A Few Health and Safety Tips
Mosquitoes should not be a problem if the wetland is designed correctly and maintained adequately.
Design the wetland with some deeper zones of permanent water where mosquito fish can be stocked.
Avoid planting certain vegetation that provides habitat for mosquitoes.
Avoid any potential drowning incidents by Including a shallow shelf along the edge of the deeper zones.
Snakes and other wildlife will be a natural part of the stormwater wetland. Small children should always be accompanied when exploring the area.
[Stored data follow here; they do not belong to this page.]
Disease: Paget disease of bone 7
Species: Homo sapiens
Database: Rat Genome Database disease ontology annotations
Description: A Paget disease of bone that is characterized by persistent and long-lasting active bone resorption, resulting in severe skeletal deformities and high levels of serum alkaline phosphatase and bone turnover markers and that has material basis in heterozygous mutation in the PFN1 gene on chromosome 17p13.
Identifier: DOID:0051099
Synonyms: Paget's disease of bone 7; PAGET DISEASE OF BONE 7, EARLY-ONSET
Parent terms: is a Paget disease of bone
Evidence codes: IAGP association of genotype and phenotype

Genes annotated directly (1):
- PFN1 (profilin 1): IAGP from ClinVar; IAGP from OMIM
# PMC9929861-mmc2.xlsx-HS-Sch-2-Unnamed 4 MAP3K14

Organism: Homo sapiens
Source: Enrichr library Rummagene kinases
Set type: gene sets mined from supplementary tables of open-access papers
Resource: https://rummagene.com/

Genes (159):
MEF2A KRTAP10-9 SOX8 SPOCK2 ZNRF3 COL22A1 MAGEA3 TP53 CDCA2 CCL23 GP2 SIDT1 KMT2C KRTAP10-1 CCL15 KRTAP10-5 LRRTM3 LIPM PER1 SPEM3 DDX12P MYOM3 TTYH2 MAGEA9B KIR3DP1
TBC1D5 MAGEA6 DDX47 DDX11 RMND5A KIR2DS3 CXXC4 FABP2 KIR3DS1 COPG2 OTX1 GLRA2 ROR1 LRRK1 CNTNAP3C LRTM3 EML6 MAGEA12 XKR9 KIR2DL1 ALMS1 KRTAP10-2 DDX52 MAGEA2 TTN
KIR2DL2 DBX1 HRCT1 ARHGAP44 MAST2 ATN1 PCDHB5 KRTAP10-6 SH3BGRL3 SCN4A LEMD3 ANKRD17 MAP3K20 MORC1 DIP2B KRTAP10-3 NF1 PRMT3 MAGEA8 KRTAP10-10 KIR2DL5B KIR2DL3 DNAI7 RAI1 CLIC6
KIR2DL5A MED13L GRHPR PXDN MAGEA11 C2CD4D MAGEA2B AP1B1 GSTT4 MARCHF10 DDX11L8 OR52R1 RHBG UBA6 GPR158 CPT2 OSCAR KRTAP10-11 CCDC9 KRTAP10-4 TAAR9 MRPL1 PODXL SRA1 FBXL20
SLC8A1 KIR3DL3 AHNAK RNF19B MAGEA4 WWC2 KIR2DS1 ADAMTS20 KRTAP10-12 CNTNAP3B ZGRF1 LFNG MTCH2 XKR5 KIR2DL4 KRTAP10-8 EPPK1 MAGEA1 DMXL1 SUFU POU2AF1 KIR3DL1 OBSCN HSD17B2 TADA2A
WSCD1 KIR2DS5 MKX MMEL1 ATP2C1 BMP2K ARMC5 FSTL5 KLF13 AGAP1 NEO1 SAMD11 HOXB13 KIR2DP1 LDLRAD4 CNTNAP3 KIR2DS2 ANKRD35 DNA2 KIR3DL2 KIAA1671 EGFLAM SEPTIN3 SQLE MAGEA10
ABLIM3 RASGRF1 DLEC1 NOS2 RHOG RP1L1 KIR2DS4 PDE1C MAGEA9

Study: PMC9929861
CKMT2-AS1 (Homo sapiens): relations recorded in curated interaction databases

CKMT2-AS1 interacts with DDX39A (BioGRID) [PMID 32393512].
SILMITASERTIB
Homo sapiens, Probes & Drugs

Targets (62):
- SLK (STE20 like kinase): biochemical pActivity 6.66
- CLK4 (CDC like kinase 4): biochemical pActivity 7.96; cellular pActivity 8.59
- CLK3 (CDC like kinase 3): biochemical pActivity 7.39; cellular pActivity 7.11
- CDK1 (cyclin dependent kinase 1): biochemical pActivity 7.25
- DYRK1A (dual specificity tyrosine phosphorylation regulated kinase 1A): biochemical pActivity 8.17; cellular pActivity 7.95
- CLK2 (CDC like kinase 2): biochemical pActivity 8.4; cellular pActivity 8.55
- FLT3 (fms related receptor tyrosine kinase 3): biochemical pActivity 7.46
- PLK1 (polo like kinase 1): biochemical pActivity 6.17
- CSNK1G1 (casein kinase 1 gamma 1): biochemical pActivity 8.4
- RIPK3 (receptor interacting serine/threonine kinase 3): biochemical pActivity 5.66
- CSNK2B (casein kinase 2 beta): biochemical pActivity 9.0; cellular pActivity 7.0
- TP53RK (TP53 regulating kinase): biochemical pActivity 5.91
- CSNK1D (casein kinase 1 delta): biochemical pActivity 8.4
- RPS6KA6 (ribosomal protein S6 kinase A6): biochemical pActivity 5.46
- MAPKAPK2 (MAPK activated protein kinase 2): biochemical pActivity 5.28
- CDK2 (cyclin dependent kinase 2): biochemical pActivity 5.77
- PRKAG1 (protein kinase AMP-activated non-catalytic subunit gamma 1): biochemical pActivity 5.79
- CDK16 (cyclin dependent kinase 16): biochemical pActivity 5.92
- DYRK4 (dual specificity tyrosine phosphorylation regulated kinase 4): cellular pActivity 5.82
- DAPK3 (death associated protein kinase 3): inhibitor; biochemical pActivity 7.77
- CHEK1 (checkpoint kinase 1): biochemical pActivity 5.21
- TBK1 (TANK binding kinase 1): biochemical pActivity 7.46
- RPS6KA1 (ribosomal protein S6 kinase A1): biochemical pActivity 5.23
- PIM2 (Pim-2 proto-oncogene, serine/threonine kinase): biochemical pActivity 6.73
- PIM1 (Pim-1 proto-oncogene, serine/threonine kinase): inhibitor; biochemical pActivity 6.67
- CCNB1 (cyclin B1): biochemical pActivity 7.25
- PKN1 (protein kinase N1): biochemical pActivity 4.69
- CDK5 (cyclin dependent kinase 5): biochemical pActivity 6.29
- EIF2AK1 (eukaryotic translation initiation factor 2 alpha kinase 1): biochemical pActivity 5.78
- PDE4D (phosphodiesterase 4D): biochemical pActivity 6.0
- CSNK2A1 (casein kinase 2 alpha 1): biochemical pActivity 9.0; cellular pActivity 7.0
- CSNK2A3 (casein kinase 2 alpha 3): biochemical pActivity 8.74; cellular pActivity 5.64
- CLK1 (CDC like kinase 1): biochemical pActivity 7.92; cellular pActivity 8.06
- TYK2 (tyrosine kinase 2): biochemical pActivity 5.62
- PRKAA1 (protein kinase AMP-activated catalytic subunit alpha 1): biochemical pActivity 4.81
- CCNB2 (cyclin B2): biochemical pActivity 7.25
- MAP3K11 (mitogen-activated protein kinase kinase kinase 11): biochemical pActivity 5.53
- STK10 (serine/threonine kinase 10): biochemical pActivity 7.02
- PRKAG2 (protein kinase AMP-activated non-catalytic subunit gamma 2): biochemical pActivity 6.46
- DYRK2 (dual specificity tyrosine phosphorylation regulated kinase 2): cellular pActivity 7.0
- DYRK3 (dual specificity tyrosine phosphorylation regulated kinase 3): cellular pActivity 7.51
- PHKG2 (phosphorylase kinase catalytic subunit gamma 2): biochemical pActivity 5.46
- CSNK1E (casein kinase 1 epsilon): biochemical pActivity 8.4
- CSNK1A1 (casein kinase 1 alpha 1): biochemical pActivity 8.4
- GAK (cyclin G associated kinase): biochemical pActivity 5.29
- CDK7 (cyclin dependent kinase 7): biochemical pActivity 5.15
- BMPR2 (bone morphogenetic protein receptor type 2): biochemical pActivity 5.98
- HIPK3 (homeodomain interacting protein kinase 3): inhibitor; biochemical pActivity 7.35
- CSNK1G2 (casein kinase 1 gamma 2): biochemical pActivity 8.4
- STK26 (serine/threonine kinase 26): biochemical pActivity 5.77
- CSNK2A2 (casein kinase 2 alpha 2): biochemical pActivity 9.0; cellular pActivity 7.0
- TAOK1 (TAO kinase 1): biochemical pActivity 5.68
- CCNB3 (cyclin B3): biochemical pActivity 7.25
- ULK1 (unc-51 like autophagy activating kinase 1): biochemical pActivity 5.44
- GSK3B (glycogen synthase kinase 3 beta): biochemical pActivity 6.67; cellular pActivity 5.34
- MARK2 (microtubule affinity regulating kinase 2): biochemical pActivity 5.5
- DYRK1B (dual specificity tyrosine phosphorylation regulated kinase 1B): biochemical pActivity 8.19; cellular pActivity 8.28
- CILK1 (ciliogenesis associated kinase 1): biochemical pActivity 6.05
- CCNE1 (cyclin E1): cellular pActivity 5.75
- MAPKAPK3 (MAPK activated protein kinase 3): biochemical pActivity 7.58
- GSK3A (glycogen synthase kinase 3 alpha): biochemical pActivity 4.76
- PIP4K2C (phosphatidylinositol-5-phosphate 4-kinase type 2 gamma): biochemical pActivity 5.95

Ecological and Cultural Value
By marrying stormwater wetlands and the stormwater drainage and conveyance system we put nature back in our front yards. When we incorporate natural features into detention basins and drainage channels, they become a neighborhood amenity and could actually increase property values, much as a park does for adjacent land (Crompton, 2005). It also restores some of the habitat and landscape functions lost to development. Instead of concrete channels and basins, our communities can have ribbons of lush vegetation that add character and provide opportunities for contact with nature for all of our citizens. Stormwater wetlands allow us to improve water quality as well as quality of life as we add beauty and ecological functionality to our communities.